Locator: 470627FORD.
Data points and comments from the article:
- Ford's traditional business, known as Ford Blue, reported adjusted earnings that were down 66% compared to a year earlier
- Ford has faced years of inflated warranty costs, which have affected its earnings
- sales of Ford Motor trucks and other commercial vehicles led the automaker to beat Wall Street’s earnings estimates for the first quarter, offsetting losses of its electric vehicles.
- the automaker now expects to generate adjusted free cash flow of $6.5 billion to $7.5 billion, up from a previous outlook of $6 billion to $7 billion.
- its forecast for capital expenditures is now $8 billion to $9 billion, narrower than the $8 billion to $9.5 billion range it originally estimated.
- EPS: 49 cents adjusted vs 42 cents expected;
- automotive revenue: $39.89 billion vs $40.10 billion expected
- Ford’s overall revenue for the first quarter, including its credit business, increased about 3% year over year to $42.78 billion.
- net income for the period was $1.33 billion, or 33 cents per share, compared with $1.76 billion, or 44 cents, a year earlier.
- adjusted EBIT declined 18% year over year to $2.76 billion, or 49 cents per share.
This report seems it was written by Phil Le Beau.
Below is the story of Ford's EV business as reported by CNN: link here.
From the linked article:
Ford’s electric vehicle unit reported that losses soared in the first quarter to $1.3 billion, or $132,000 for each of the 10,000 vehicles it sold in the first three months of the year, helping to drag down earnings for the company overall.

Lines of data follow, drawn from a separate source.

GO term: plasma membrane of growing cell tip
Species: Saccharomyces cerevisiae S288C
Database: Gene Ontology annotations
Description: Any plasma membrane part that is part of a growing cell tip.
Identifier: GO:1902929
Synonyms: growing cell tip plasma membrane part; plasma membrane part of growing cell end; plasma membrane part of growing cell tip
Parent terms: is a plasma membrane of cell tip; part of growing cell tip
Aspect: cellular component
Evidence codes: IBA biological aspect of ancestor

Genes annotated directly (1):
- RAX2 (Rax2p): is active in, IBA
Organism: Mus musculus
Source: TFLink, small-scale evidence

Targets (6):
- Dnmt1 (DNA methyltransferase 1): inferred by curator [TRRUST]; PMID 22362755, 29087512
- Ep300 (E1A binding protein p300): inferred by curator [TRRUST]; PMID 18458062, 29087512
- Mt1 (metallothionein 1): inferred by curator [ORegAnno, PAZAR, TRRUST]; PMID 11230134, 14998373, 16847313, 8824273, 12764133, 26578589 and 8 more
- Pgf (placental growth factor): inferred by curator [TRRUST]; PMID 15318808, 29087512
- Selenow (selenoprotein W): inferred by curator [TRRUST]; PMID 16221973, 29087512
- Slc39a10 (solute carrier family 39 (zinc transporter), member 10): inferred by curator [TRRUST]; PMID 16221973, 29087512, 21738690

Transcription factor: Mtf1 (metal response element binding transcription factor 1)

Ford, like most automakers, has announced plans to shift from traditional gas-powered vehicles to EVs in coming years. But it is the only traditional automaker to break out results of its retail EV sales. And the results it reported Wednesday show another sign of the profit pressures on the EV business at Ford and other automakers.
The EV unit, which Ford calls Model e, sold 10,000 vehicles in the quarter, down 20% from the number it sold a year earlier. And its revenue plunged 84% to about $100 million, which Ford attributed mostly to price cuts for EVs across the industry. That resulted in the $1.3 billion loss before interest and taxes (EBIT), and the massive per-vehicle loss in the Model e unit.
The losses go far beyond the cost of building and selling those 10,000 cars, according to Ford. Instead the losses include hundreds of millions being spent on research and development of the next generation of EVs for Ford. Those investments are years away from paying off.
And that means this is not the end of the losses in the unit - Ford said it expects Model e will have EBIT losses of $5 billion for the full year.
The company said it is its “intention” to be have EV pricing cover the actual costs of building each EV, rather than covering all the research and development costs, within the next 12 months. But a price war among EVs for about a year and a half has made even that measure of profitability very difficult said Ford CFO John Lawler. He said while Ford has removed about $5,000 in cost on each Mustang Mach-E, “revenue is dropping faster than we can take out the cost.”
In 2023, Ford Model e reported a full-year EBIT loss of $4.7 billion on sales of 116,000 EVs, or an average of $40,525 per vehicle, just more than a third of the first quarter loss.